ACTIVITY.
Copy each line of the entries beneath that contains the word "Homo".

DATASET EXTRACT.
↓

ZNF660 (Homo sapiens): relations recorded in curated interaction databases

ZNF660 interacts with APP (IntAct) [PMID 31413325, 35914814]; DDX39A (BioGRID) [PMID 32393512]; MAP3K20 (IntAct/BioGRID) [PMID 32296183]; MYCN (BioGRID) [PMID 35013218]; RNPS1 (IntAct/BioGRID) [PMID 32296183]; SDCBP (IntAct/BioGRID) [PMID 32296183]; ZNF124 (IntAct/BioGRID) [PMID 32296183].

↑
↓

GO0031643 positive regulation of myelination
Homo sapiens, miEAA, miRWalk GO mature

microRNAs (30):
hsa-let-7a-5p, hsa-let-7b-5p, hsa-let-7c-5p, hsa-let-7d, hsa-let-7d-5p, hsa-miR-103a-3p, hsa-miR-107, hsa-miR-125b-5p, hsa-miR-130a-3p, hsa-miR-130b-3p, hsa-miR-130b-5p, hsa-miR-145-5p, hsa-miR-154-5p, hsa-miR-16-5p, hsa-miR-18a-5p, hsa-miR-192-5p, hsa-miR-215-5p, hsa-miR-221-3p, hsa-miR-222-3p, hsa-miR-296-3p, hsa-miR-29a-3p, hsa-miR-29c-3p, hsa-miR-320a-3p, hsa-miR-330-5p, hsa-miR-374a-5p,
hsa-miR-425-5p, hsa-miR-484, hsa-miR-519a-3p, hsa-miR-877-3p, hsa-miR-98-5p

↑
↓

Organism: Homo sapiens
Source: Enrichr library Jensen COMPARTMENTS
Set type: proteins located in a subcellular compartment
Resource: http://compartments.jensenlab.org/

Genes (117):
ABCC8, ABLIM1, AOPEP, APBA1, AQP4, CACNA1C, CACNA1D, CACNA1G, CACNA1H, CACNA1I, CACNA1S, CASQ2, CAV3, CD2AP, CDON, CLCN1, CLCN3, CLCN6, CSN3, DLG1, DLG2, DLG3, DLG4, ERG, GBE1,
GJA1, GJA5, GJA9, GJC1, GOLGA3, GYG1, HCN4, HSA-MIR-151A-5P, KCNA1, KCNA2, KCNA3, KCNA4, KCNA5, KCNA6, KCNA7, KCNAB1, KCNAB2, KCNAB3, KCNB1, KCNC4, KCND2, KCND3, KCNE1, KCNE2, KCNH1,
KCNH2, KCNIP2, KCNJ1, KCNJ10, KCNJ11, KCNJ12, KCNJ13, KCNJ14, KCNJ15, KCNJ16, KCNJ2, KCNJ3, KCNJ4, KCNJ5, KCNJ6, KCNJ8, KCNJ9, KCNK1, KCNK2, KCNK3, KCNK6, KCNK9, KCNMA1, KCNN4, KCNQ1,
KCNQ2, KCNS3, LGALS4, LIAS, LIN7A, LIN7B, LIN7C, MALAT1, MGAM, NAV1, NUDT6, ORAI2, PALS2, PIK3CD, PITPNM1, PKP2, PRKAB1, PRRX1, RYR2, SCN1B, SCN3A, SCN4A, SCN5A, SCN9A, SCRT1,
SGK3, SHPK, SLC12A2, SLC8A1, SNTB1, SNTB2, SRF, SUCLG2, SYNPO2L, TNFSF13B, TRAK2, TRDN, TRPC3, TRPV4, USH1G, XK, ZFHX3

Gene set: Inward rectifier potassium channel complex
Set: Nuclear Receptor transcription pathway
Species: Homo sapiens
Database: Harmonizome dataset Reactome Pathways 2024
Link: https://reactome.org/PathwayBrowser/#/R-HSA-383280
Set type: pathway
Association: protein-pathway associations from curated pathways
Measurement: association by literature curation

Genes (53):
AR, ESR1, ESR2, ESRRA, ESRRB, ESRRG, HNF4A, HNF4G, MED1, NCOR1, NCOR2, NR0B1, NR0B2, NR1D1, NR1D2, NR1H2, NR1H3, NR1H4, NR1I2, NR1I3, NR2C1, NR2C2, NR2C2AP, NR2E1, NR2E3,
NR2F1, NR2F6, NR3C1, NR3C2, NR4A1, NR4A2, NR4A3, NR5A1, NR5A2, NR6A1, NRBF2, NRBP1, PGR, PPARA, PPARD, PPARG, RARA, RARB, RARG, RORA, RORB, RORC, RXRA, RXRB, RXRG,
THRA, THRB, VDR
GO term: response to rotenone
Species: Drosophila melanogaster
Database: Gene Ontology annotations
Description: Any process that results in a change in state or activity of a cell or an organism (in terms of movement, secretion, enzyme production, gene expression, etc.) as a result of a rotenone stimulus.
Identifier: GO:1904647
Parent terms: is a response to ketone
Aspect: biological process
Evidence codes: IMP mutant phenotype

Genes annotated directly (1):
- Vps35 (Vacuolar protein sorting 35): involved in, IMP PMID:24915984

↑

FINAL ANSWER.
ZNF660 (Homo sapiens): relations recorded in curated interaction databases
Homo sapiens, miEAA, miRWalk GO mature
Organism: Homo sapiens
Species: Homo sapiens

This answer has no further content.